(Records from a data collection)
= Beginning of Section =

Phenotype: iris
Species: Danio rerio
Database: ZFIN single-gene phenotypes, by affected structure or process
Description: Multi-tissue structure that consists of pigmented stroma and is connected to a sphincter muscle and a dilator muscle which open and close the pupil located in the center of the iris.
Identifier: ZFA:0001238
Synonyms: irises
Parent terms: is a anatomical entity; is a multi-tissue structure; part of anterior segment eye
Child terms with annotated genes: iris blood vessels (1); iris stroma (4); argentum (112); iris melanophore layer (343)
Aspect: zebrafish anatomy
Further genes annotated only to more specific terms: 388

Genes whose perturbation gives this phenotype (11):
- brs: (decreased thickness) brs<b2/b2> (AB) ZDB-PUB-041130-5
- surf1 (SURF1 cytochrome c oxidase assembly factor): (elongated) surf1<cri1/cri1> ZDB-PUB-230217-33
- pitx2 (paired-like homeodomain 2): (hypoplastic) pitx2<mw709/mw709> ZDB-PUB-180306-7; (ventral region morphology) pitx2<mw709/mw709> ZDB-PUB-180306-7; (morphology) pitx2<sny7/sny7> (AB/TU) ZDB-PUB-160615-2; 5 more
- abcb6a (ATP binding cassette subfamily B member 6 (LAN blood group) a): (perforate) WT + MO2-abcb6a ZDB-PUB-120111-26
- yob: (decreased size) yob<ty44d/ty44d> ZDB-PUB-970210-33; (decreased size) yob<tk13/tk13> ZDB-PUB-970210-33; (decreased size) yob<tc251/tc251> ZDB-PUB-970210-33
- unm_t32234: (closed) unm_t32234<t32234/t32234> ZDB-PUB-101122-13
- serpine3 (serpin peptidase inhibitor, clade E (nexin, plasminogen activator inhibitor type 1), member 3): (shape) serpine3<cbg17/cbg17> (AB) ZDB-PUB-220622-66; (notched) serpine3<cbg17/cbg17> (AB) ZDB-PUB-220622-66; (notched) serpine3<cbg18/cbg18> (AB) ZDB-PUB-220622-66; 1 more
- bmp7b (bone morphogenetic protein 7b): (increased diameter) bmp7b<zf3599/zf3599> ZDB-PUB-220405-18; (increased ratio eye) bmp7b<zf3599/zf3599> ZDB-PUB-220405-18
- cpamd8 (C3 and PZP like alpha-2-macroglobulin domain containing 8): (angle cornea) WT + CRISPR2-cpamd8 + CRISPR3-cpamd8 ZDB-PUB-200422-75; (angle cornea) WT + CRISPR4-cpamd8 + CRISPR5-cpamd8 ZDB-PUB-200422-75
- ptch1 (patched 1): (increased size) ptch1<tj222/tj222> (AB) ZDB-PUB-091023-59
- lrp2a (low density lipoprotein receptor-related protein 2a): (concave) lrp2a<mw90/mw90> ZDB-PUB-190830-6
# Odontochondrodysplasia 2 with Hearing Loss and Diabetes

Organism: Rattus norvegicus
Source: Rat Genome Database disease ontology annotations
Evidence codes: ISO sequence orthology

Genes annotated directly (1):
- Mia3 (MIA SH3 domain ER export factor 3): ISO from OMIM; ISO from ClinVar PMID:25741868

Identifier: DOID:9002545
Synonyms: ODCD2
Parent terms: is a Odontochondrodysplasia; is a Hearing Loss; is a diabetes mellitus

= End of Section =

■ PROBLEM TO SOLVE ■
Your task is to copy each line of the entries that includes the word "structure".

■ ANSWER SECTION ■
Database: ZFIN single-gene phenotypes, by affected structure or process
Description: Multi-tissue structure that consists of pigmented stroma and is connected to a sphincter muscle and a dilator muscle which open and close the pupil located in the center of the iris.
Parent terms: is a anatomical entity; is a multi-tissue structure; part of anterior segment eye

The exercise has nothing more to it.